▶ **GIVEN DATA**:
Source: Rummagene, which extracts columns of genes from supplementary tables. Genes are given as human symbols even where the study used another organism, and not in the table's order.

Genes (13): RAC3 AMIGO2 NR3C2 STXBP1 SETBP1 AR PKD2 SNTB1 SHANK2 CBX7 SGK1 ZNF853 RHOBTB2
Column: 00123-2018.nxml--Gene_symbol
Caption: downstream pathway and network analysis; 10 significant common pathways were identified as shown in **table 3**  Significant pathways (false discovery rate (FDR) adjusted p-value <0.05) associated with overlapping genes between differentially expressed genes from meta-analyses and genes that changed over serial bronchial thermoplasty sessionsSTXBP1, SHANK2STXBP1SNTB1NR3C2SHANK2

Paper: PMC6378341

---

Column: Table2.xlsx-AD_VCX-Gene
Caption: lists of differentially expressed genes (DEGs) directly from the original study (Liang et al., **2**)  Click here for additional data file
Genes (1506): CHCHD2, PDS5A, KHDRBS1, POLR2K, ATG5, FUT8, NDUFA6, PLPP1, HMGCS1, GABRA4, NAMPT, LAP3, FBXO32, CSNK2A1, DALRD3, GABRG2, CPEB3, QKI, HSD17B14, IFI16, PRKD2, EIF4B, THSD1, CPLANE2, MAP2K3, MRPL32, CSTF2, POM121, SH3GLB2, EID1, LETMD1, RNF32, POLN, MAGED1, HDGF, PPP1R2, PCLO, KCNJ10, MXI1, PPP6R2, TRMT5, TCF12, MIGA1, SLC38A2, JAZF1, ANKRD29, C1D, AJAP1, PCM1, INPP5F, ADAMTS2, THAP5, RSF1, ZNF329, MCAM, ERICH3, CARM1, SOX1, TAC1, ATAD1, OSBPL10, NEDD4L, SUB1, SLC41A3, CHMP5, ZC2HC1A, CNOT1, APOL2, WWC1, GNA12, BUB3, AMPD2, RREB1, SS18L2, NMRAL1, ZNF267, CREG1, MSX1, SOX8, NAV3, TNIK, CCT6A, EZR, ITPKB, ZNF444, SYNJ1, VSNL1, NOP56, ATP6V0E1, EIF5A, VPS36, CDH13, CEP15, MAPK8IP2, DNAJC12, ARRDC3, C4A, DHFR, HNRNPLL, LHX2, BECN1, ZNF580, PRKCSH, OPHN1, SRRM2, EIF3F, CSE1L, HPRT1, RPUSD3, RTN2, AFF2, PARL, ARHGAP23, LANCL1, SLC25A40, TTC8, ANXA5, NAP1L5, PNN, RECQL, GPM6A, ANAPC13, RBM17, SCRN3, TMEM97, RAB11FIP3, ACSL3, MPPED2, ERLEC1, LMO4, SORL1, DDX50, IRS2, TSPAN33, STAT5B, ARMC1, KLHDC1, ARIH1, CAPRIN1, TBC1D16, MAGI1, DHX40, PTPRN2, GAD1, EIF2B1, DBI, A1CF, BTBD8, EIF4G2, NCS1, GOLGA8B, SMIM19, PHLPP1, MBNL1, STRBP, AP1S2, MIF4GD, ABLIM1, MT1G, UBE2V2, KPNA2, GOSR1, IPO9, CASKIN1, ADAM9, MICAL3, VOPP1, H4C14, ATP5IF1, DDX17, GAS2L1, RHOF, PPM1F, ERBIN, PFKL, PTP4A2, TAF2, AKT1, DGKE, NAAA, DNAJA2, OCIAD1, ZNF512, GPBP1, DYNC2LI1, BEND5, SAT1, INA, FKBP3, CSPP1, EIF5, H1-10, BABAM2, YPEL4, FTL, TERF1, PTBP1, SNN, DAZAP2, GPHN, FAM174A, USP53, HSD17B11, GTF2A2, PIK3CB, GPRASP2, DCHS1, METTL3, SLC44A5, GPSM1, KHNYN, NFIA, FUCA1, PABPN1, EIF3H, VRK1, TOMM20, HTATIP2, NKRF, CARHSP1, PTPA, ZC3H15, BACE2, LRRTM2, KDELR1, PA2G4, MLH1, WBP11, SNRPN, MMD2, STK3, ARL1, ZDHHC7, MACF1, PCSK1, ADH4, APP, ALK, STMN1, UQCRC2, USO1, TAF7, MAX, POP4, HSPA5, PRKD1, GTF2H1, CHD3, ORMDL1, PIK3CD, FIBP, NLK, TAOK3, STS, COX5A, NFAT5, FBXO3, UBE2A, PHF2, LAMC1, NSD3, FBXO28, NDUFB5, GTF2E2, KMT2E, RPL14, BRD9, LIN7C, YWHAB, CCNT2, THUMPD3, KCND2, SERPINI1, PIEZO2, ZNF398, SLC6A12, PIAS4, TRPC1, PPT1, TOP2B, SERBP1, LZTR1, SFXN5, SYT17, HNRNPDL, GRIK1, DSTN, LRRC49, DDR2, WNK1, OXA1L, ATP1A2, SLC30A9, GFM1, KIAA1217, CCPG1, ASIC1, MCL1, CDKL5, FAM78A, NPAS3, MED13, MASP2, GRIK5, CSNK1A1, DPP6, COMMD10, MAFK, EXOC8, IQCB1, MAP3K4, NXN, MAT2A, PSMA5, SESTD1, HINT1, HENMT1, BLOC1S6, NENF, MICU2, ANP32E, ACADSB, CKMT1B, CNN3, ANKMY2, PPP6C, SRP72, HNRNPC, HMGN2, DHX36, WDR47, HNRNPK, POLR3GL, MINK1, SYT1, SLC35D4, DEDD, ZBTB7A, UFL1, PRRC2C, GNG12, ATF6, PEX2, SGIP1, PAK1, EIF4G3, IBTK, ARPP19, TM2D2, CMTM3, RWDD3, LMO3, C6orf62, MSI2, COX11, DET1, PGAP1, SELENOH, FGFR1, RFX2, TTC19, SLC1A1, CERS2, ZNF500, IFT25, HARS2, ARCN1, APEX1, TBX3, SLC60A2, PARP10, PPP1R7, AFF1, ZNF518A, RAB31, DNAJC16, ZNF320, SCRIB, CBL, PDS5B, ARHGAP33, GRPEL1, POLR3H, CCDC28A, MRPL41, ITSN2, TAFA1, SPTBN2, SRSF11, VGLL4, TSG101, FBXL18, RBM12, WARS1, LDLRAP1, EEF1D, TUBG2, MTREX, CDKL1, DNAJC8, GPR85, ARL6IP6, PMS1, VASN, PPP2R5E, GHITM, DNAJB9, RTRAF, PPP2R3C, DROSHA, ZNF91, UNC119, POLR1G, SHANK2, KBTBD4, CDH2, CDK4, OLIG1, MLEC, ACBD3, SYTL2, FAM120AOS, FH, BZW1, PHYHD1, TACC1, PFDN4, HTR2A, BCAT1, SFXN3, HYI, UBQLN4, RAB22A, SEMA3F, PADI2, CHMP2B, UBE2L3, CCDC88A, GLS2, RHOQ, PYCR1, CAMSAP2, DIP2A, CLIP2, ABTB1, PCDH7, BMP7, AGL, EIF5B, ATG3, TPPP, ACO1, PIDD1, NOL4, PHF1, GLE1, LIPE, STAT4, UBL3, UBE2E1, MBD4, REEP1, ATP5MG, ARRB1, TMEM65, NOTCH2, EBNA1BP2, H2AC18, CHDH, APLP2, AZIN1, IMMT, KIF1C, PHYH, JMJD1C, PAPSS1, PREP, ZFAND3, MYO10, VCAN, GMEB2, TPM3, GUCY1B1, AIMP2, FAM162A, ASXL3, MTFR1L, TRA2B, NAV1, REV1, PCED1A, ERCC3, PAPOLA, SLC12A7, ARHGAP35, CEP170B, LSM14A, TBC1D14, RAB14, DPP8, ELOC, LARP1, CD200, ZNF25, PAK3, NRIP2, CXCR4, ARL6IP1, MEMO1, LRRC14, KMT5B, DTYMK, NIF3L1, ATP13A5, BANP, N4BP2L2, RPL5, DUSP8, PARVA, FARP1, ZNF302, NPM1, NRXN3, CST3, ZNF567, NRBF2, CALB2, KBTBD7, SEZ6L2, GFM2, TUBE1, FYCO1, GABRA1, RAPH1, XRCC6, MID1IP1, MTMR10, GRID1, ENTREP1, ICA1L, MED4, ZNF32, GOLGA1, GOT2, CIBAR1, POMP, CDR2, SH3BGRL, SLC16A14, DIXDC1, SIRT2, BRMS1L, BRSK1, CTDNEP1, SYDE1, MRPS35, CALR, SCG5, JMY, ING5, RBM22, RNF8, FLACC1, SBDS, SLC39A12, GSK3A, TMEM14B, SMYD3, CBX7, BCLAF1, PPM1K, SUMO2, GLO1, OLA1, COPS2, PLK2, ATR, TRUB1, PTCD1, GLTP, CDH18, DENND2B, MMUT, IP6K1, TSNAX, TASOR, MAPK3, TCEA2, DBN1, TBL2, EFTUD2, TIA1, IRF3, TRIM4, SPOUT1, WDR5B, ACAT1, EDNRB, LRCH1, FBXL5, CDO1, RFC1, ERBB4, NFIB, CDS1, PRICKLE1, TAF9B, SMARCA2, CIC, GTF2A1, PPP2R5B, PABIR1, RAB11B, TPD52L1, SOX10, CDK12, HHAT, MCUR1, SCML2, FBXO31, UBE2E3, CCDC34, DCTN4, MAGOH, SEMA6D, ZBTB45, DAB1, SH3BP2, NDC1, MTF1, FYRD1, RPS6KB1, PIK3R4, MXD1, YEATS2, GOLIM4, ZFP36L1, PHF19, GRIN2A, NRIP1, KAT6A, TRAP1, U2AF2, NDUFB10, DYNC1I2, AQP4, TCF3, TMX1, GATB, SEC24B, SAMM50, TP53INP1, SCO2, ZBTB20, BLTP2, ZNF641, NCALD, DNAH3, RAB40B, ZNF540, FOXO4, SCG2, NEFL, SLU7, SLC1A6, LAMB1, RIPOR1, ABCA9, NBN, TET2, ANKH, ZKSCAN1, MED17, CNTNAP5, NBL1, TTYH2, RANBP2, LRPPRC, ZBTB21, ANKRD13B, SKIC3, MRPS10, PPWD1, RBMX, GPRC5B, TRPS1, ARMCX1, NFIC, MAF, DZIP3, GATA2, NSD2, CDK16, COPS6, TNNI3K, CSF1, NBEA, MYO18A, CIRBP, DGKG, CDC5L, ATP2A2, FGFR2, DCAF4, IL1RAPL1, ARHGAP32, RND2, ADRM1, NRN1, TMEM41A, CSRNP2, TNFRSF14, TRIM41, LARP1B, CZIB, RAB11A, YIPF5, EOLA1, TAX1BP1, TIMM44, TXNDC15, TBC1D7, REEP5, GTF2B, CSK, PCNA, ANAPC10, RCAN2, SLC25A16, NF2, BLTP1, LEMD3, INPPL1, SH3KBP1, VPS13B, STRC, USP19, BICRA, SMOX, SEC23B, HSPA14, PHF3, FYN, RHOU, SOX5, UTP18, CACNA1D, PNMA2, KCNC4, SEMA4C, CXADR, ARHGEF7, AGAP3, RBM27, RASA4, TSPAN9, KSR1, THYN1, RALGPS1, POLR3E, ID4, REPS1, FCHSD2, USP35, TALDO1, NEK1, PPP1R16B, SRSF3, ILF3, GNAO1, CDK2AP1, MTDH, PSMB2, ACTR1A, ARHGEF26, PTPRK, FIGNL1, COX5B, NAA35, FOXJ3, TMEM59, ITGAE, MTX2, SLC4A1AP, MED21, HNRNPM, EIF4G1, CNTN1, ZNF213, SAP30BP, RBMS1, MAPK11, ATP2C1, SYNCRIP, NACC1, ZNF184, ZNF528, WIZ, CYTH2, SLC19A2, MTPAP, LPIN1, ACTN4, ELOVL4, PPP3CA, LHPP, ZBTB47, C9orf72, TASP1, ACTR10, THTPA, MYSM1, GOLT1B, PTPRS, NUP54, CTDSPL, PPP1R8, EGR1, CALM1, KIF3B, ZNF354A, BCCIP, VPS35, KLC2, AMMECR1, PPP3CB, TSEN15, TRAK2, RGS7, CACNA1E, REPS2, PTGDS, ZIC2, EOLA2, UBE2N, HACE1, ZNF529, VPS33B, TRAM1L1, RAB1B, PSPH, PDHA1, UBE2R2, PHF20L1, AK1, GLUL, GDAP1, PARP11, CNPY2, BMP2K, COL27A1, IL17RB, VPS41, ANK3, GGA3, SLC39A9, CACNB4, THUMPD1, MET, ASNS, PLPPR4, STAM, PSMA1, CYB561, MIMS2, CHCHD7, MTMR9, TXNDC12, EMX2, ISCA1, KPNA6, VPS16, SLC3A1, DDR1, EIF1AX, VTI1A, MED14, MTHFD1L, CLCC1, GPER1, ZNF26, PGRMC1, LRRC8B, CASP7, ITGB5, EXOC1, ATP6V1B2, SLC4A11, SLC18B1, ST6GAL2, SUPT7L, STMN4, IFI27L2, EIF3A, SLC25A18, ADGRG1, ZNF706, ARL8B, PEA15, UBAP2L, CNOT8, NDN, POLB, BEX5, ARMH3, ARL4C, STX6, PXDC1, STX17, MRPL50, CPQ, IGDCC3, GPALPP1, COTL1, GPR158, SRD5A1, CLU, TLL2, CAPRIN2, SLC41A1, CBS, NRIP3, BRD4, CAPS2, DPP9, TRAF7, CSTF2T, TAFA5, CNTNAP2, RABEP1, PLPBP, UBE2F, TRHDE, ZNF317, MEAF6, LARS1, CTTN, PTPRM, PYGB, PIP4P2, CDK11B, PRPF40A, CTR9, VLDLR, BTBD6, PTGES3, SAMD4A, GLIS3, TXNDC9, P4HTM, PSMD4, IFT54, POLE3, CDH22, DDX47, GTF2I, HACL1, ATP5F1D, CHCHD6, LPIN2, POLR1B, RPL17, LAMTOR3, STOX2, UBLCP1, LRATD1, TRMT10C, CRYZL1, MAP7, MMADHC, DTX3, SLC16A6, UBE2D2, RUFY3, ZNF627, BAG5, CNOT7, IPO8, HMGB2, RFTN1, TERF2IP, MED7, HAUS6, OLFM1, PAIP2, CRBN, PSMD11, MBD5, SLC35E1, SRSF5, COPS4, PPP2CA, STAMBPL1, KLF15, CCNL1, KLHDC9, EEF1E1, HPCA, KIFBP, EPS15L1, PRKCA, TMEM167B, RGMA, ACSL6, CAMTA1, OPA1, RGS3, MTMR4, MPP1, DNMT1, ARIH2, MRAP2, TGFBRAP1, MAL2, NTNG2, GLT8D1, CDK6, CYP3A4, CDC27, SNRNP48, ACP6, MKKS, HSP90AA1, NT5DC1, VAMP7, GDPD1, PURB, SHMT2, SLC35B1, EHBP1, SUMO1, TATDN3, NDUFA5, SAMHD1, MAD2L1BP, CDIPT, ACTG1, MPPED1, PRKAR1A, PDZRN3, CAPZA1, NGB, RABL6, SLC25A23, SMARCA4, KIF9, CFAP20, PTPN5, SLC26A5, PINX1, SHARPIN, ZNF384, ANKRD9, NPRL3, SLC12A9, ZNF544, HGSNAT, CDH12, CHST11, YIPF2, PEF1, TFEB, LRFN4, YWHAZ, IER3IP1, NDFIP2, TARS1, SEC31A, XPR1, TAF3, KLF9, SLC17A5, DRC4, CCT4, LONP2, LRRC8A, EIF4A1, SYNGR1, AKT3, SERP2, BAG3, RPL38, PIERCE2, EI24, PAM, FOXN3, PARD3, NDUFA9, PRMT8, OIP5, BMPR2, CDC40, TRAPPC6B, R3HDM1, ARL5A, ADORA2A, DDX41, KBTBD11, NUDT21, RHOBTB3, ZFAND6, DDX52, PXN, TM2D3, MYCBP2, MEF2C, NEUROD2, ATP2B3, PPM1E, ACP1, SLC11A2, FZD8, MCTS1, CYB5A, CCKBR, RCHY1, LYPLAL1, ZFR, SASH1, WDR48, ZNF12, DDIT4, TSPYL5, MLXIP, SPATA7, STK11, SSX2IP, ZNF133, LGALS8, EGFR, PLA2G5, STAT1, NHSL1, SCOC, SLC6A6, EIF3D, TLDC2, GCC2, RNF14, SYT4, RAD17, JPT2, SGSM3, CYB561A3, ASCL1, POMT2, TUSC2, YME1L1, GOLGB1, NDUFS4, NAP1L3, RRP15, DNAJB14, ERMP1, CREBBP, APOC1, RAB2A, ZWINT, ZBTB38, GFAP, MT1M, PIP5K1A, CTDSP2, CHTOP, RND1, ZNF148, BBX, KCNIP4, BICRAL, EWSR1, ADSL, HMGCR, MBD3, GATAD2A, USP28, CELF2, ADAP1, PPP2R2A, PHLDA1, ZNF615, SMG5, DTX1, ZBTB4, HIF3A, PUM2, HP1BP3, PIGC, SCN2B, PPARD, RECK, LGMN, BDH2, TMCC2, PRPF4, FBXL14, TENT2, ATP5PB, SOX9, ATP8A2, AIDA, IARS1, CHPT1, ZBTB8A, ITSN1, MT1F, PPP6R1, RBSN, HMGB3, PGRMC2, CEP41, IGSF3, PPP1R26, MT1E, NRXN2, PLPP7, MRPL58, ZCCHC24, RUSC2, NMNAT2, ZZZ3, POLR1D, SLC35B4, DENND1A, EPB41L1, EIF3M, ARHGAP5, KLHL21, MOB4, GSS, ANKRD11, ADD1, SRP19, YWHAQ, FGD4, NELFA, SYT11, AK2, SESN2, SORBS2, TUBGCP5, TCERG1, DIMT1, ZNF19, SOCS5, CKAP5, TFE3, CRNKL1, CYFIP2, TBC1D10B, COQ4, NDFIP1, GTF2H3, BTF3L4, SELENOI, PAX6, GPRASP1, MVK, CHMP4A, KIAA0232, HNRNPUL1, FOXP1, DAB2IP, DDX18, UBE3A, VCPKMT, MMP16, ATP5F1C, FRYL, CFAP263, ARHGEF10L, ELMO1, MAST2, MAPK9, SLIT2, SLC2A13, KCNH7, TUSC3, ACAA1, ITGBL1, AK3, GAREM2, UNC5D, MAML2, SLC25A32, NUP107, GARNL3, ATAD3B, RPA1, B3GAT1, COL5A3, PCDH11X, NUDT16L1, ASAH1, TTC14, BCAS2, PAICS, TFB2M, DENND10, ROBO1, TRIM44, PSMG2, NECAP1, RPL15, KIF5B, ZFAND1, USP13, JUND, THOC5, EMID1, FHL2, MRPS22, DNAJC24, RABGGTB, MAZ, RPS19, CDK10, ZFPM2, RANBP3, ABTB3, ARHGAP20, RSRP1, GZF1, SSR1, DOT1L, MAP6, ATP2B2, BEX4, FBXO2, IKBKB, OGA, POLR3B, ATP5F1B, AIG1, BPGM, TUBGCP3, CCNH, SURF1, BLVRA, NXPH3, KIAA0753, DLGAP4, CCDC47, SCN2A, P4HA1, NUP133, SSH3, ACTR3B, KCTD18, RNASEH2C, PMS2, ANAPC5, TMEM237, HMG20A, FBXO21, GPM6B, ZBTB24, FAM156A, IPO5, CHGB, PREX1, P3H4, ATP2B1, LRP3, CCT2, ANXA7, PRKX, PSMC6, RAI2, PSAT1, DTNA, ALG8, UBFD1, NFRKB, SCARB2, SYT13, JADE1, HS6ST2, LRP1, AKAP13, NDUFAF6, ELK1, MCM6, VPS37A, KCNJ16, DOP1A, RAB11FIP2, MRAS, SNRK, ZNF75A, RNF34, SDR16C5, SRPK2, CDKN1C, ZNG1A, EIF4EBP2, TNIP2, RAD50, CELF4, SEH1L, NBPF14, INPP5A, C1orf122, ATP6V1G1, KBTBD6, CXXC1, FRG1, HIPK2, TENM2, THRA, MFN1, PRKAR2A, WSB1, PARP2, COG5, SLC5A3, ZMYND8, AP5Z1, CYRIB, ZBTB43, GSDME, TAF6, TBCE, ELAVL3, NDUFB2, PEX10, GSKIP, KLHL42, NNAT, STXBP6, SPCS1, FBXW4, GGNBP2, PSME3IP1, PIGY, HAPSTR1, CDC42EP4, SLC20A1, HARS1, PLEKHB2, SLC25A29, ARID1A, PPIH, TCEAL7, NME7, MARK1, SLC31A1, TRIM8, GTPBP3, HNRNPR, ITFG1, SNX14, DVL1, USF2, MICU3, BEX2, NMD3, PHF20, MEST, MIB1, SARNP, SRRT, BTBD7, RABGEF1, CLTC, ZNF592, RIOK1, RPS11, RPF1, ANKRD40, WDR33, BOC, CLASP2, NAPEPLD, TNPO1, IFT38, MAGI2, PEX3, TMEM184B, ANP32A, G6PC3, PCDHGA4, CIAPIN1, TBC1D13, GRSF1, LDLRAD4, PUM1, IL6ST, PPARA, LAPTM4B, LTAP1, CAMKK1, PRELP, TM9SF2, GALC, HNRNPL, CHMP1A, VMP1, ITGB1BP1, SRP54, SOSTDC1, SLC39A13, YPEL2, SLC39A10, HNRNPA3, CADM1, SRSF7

▶ **WHAT THE EXERCISE ASKS**: Begin at the line above that has "Column: 00123-2018.nxml--Gene_symbol" and stop after the line that has "Paper: PMC6378341", copying each line exactly and adding nothing else.

▶ **ANSWER TO THIS TASK**:
Column: 00123-2018.nxml--Gene_symbol
Caption: downstream pathway and network analysis; 10 significant common pathways were identified as shown in **table 3**  Significant pathways (false discovery rate (FDR) adjusted p-value <0.05) associated with overlapping genes between differentially expressed genes from meta-analyses and genes that changed over serial bronchial thermoplasty sessionsSTXBP1, SHANK2STXBP1SNTB1NR3C2SHANK2

Paper: PMC6378341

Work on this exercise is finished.